Surprisingly, with the ESM we therefore moved from the (usual) marginalization of the Chambers to a sudden centrality of popular sovereignty. And the government? For this time, coincidentally, no armor but "he has returned to the Chamber". New course or hypocrisy? For the opposition it is the certain refusal of "direct responsibility".

Meloni, the ESM and "that mistake by Conte"

In the press conference at the end of the year (postponed until the threshold of the Epiphany), the leader of FdI at the helm of the government brings up Giuseppe Conte and with a question he places full responsibility on him for the green light for the state-saving fund: "A mistake". It was 2021, in the midst of the pandemic crisis.
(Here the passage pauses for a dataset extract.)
Paper: PMC8539010
Gene lists read by software from the paper's tables and supplementary files (Rummagene). Names were converted to human gene symbols, whatever the organism studied; row order is not kept.

Column: molecules-26-06230.nxml--Glycosyltransferase
Genes (7): FUT2 FUT3 OGT UGT1A1 GALNT4 GALNT1 FUT7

The M5S leader was staying at Palazzo Chigi when the changes to the ESM were negotiated in Europe and Italy signed the reform treaty within the Eurogroup. But there was also a government crisis underway: the one that would have ferried the country from the helmsman Conte to the power-driven executive Draghi. Since then, those changes have never been ratified by deputies and senators. Nor this time - says the Prime Minister - "could I impose myself on Parliament on the basis of a superior common interest". Sure.

On the other hand, it also happened to Jacques Chirac with the European Constitution – she recalls – “but no one ever said we will make you pay and no one says it today. Italy does not have fewer rights than other countries and it has always happened that some things do not happen when they reach parliaments."

“We need to understand why Conte gave the green light without there being a majority – Meloni continues – so I think it was a mistake to sign the amendment to the treaty, knowing that there was no majority in Parliament”. Perhaps - it is the comment of the Prime Minister who clings to the reaction of the markets by defining it aware – “the failure to ratify such an obsolete instrument can become an opportunity to transform it into something more effective”. Perhaps.